## The problem
Each record below needs to be written out exactly as it appears.

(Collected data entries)
Organism: Homo sapiens
Source: ChEA3, GTEx co-expression library
Content: the 300 genes whose expression follows the factor's most closely across GTEx samples

Co-expressed genes (300):
ALKBH4, ZNF777, RPUSD1, ZNF408, UBOX5, PRCC, TPGS1, POP7, STUB1, TMEM250, GNB1L, BLOC1S3, IRF2BP1, GPKOW, HPS6, ZBTB7A, ZNF668, FAM89B, BOLA1, TMEM203, MBLAC1, THAP11, COMMD5, BORCS6, YJU2,
ZNF425, GPATCH3, ZNF786, PEX39, ZNF174, RNF25, WDR83, TIGD5, ZNF48, CENPBD2P, ZNF324, RAB1B, INTS5, NCBP2AS2, ZMAT5, C6orf47, ZBTB22, TSR3, GSK3A, ZNF341, SNX15, SUPT4H1, ZNF282, DDX49, FBXL18,
ZNF865, MAZ, KAT5, CIDECP1, RAB35, TIMM29, ZNF416, TSLIG3C, ZNF747, FAM32A, FKBPL, SCNM1, INKA1, RPUSD2, VPS72, RAMAC, UQCC4, MED27, RBM42, KBTBD4, NSFL1C, SDHAF1, VMA12, ADCK2, ASB6,
RPP21, MLLT1, HNRNPA2B1, FADD, CTU1, MYPOP, ZNF319, TBCC, ZNF451, ZNF526, PUSL1, UBL7, NR2C2AP, LYSMD1, INTS15, CHMP6, HNRNPA3, NR1H2, ZNF696, UQCC3, LIN37, ANAPC15, SH3BP5L, B3GALT6, C11orf68,
TIMM22, CCDC124, ZNF362, MOB2, BLOC1S4, ZNF71, ZNF576, TTC9C, TIMM17B, ENTREP3, ACOT8, ZNF414, TMEM187, UBL4A, TIRAP, MED18, C12orf43, SCAF1, LRSAM1, TMEM115, ZNF524, FIZ1, MUL1, CACTIN, ARF5,
NELFB, VPS18, TUBA4A, SNX12, ZFPL1, ZNF324B, ZNF142, UBXN4, RNF113A, PLP2, ZSCAN22, FBXL15, RRAGA, HNRNPH1, CHMP2A, MED6, CNIH4, SMUG1, DCTN3, ADAT3, ABT1, ZBTB3, TRAPPC1, PSMG3, KLHL18,
AFG2B, ABRAXAS2, BCAS3, CHTF8, NASP, CCDC22, C14orf93, NEDD8, PELI3, BACC1, NME6, RAB5B, NAGPA, ZSWIM1, GEMIN7, MED31, TBC1D25, CDC123, ATG7, ZMAT2, POP4, ALG13, TMEM160, ZFP64, DMTF1,
ALKBH6, ZMYM2, HDAC5, NKTR, DNTTIP1, RTF2, VIPAS39, THAP3, CLP1, NSUN5, EXOSC5, ODR4, RRP36, MFAP1, RPTOR, ZNF561-AS1, GPATCH1, ZNF581, TPRG1L, ZC3H10, SHE, DYNLRB1, B9D2, ARPC4, ARMC7,
PIH1D1, LENG1, ODF2L, PPP1R3D, TMEM186, NAA60, NFYC, ACTR1A, MRPL9, CENPBD1P, BABAM1, TAF6, MRM2, RFXANK, NOL7, PMS2, MIF4GD, SLC7A6OS, BRF2, RALBP1, SLC61A1, PRR34, PEX11B, UBE2L3, RNF167,
DDX28, ZNF703, SLC10A3, RBBP5, IMP3, DDX5, STEEP1, SNF8, ZNF787, YDJC, CCDC12, PDXDC1, PCIF1, WDR25, RITA1, ISY1, MED11, ATG101, ZNF79, CHMP4B, HSD17B1, CDPF1, UFSP1, SNX14, NOSTRIN,
ZNF518A, PYCARD, ANGEL1, CPLANE2, MPND, ZNF236-DT, SMG8, MED10, BICRA, ASXL1, ZFYVE1, QTGAL, OTUB1, TOR1A, PIGC, TAF6L, PNPLA1, FBXO42, LRFN3, ZNF771, OXLD1, ZNF16, ARGLU1, GPN2, SCAND1,
SART1, YES1, RBM34, PHF23, ALOX12-AS1, LINC00863, MDP1, JOSD2, INKA2, TFPT, ESS2, NHP2, CCNT2, DAGLB, LAMTOR4, RNF185, TWF2, TMEM127, NIF3L1, RIN1, DNAJC10, PAPOLA, AXIN1, DNALI1, CEP83

Transcription factor: ZBTB45 (zinc finger and BTB domain containing 45)
talin binding
Bos taurus, Gene Ontology annotations

Binding to a talin, a family of related cytoskeletal proteins that play a role in assembly of actin filaments and migration of various cell types.

Identifier: GO:1990147
Parent terms: is a cytoskeletal protein binding
Aspect: molecular function
Evidence codes: IEA electronic annotation

Genes annotated directly (1):
- CORO2B (coronin 2B): enables, IEA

## Task solution
Organism: Homo sapiens
Source: ChEA3, GTEx co-expression library
Content: the 300 genes whose expression follows the factor's most closely across GTEx samples

Co-expressed genes (300):
ALKBH4, ZNF777, RPUSD1, ZNF408, UBOX5, PRCC, TPGS1, POP7, STUB1, TMEM250, GNB1L, BLOC1S3, IRF2BP1, GPKOW, HPS6, ZBTB7A, ZNF668, FAM89B, BOLA1, TMEM203, MBLAC1, THAP11, COMMD5, BORCS6, YJU2,
ZNF425, GPATCH3, ZNF786, PEX39, ZNF174, RNF25, WDR83, TIGD5, ZNF48, CENPBD2P, ZNF324, RAB1B, INTS5, NCBP2AS2, ZMAT5, C6orf47, ZBTB22, TSR3, GSK3A, ZNF341, SNX15, SUPT4H1, ZNF282, DDX49, FBXL18,
ZNF865, MAZ, KAT5, CIDECP1, RAB35, TIMM29, ZNF416, TSLIG3C, ZNF747, FAM32A, FKBPL, SCNM1, INKA1, RPUSD2, VPS72, RAMAC, UQCC4, MED27, RBM42, KBTBD4, NSFL1C, SDHAF1, VMA12, ADCK2, ASB6,
RPP21, MLLT1, HNRNPA2B1, FADD, CTU1, MYPOP, ZNF319, TBCC, ZNF451, ZNF526, PUSL1, UBL7, NR2C2AP, LYSMD1, INTS15, CHMP6, HNRNPA3, NR1H2, ZNF696, UQCC3, LIN37, ANAPC15, SH3BP5L, B3GALT6, C11orf68,
TIMM22, CCDC124, ZNF362, MOB2, BLOC1S4, ZNF71, ZNF576, TTC9C, TIMM17B, ENTREP3, ACOT8, ZNF414, TMEM187, UBL4A, TIRAP, MED18, C12orf43, SCAF1, LRSAM1, TMEM115, ZNF524, FIZ1, MUL1, CACTIN, ARF5,
NELFB, VPS18, TUBA4A, SNX12, ZFPL1, ZNF324B, ZNF142, UBXN4, RNF113A, PLP2, ZSCAN22, FBXL15, RRAGA, HNRNPH1, CHMP2A, MED6, CNIH4, SMUG1, DCTN3, ADAT3, ABT1, ZBTB3, TRAPPC1, PSMG3, KLHL18,
AFG2B, ABRAXAS2, BCAS3, CHTF8, NASP, CCDC22, C14orf93, NEDD8, PELI3, BACC1, NME6, RAB5B, NAGPA, ZSWIM1, GEMIN7, MED31, TBC1D25, CDC123, ATG7, ZMAT2, POP4, ALG13, TMEM160, ZFP64, DMTF1,
ALKBH6, ZMYM2, HDAC5, NKTR, DNTTIP1, RTF2, VIPAS39, THAP3, CLP1, NSUN5, EXOSC5, ODR4, RRP36, MFAP1, RPTOR, ZNF561-AS1, GPATCH1, ZNF581, TPRG1L, ZC3H10, SHE, DYNLRB1, B9D2, ARPC4, ARMC7,
PIH1D1, LENG1, ODF2L, PPP1R3D, TMEM186, NAA60, NFYC, ACTR1A, MRPL9, CENPBD1P, BABAM1, TAF6, MRM2, RFXANK, NOL7, PMS2, MIF4GD, SLC7A6OS, BRF2, RALBP1, SLC61A1, PRR34, PEX11B, UBE2L3, RNF167,
DDX28, ZNF703, SLC10A3, RBBP5, IMP3, DDX5, STEEP1, SNF8, ZNF787, YDJC, CCDC12, PDXDC1, PCIF1, WDR25, RITA1, ISY1, MED11, ATG101, ZNF79, CHMP4B, HSD17B1, CDPF1, UFSP1, SNX14, NOSTRIN,
ZNF518A, PYCARD, ANGEL1, CPLANE2, MPND, ZNF236-DT, SMG8, MED10, BICRA, ASXL1, ZFYVE1, QTGAL, OTUB1, TOR1A, PIGC, TAF6L, PNPLA1, FBXO42, LRFN3, ZNF771, OXLD1, ZNF16, ARGLU1, GPN2, SCAND1,
SART1, YES1, RBM34, PHF23, ALOX12-AS1, LINC00863, MDP1, JOSD2, INKA2, TFPT, ESS2, NHP2, CCNT2, DAGLB, LAMTOR4, RNF185, TWF2, TMEM127, NIF3L1, RIN1, DNAJC10, PAPOLA, AXIN1, DNALI1, CEP83

Transcription factor: ZBTB45 (zinc finger and BTB domain containing 45)
talin binding
Bos taurus, Gene Ontology annotations

Binding to a talin, a family of related cytoskeletal proteins that play a role in assembly of actin filaments and migration of various cell types.

Identifier: GO:1990147
Parent terms: is a cytoskeletal protein binding
Aspect: molecular function
Evidence codes: IEA electronic annotation

Genes annotated directly (1):
- CORO2B (coronin 2B): enables, IEA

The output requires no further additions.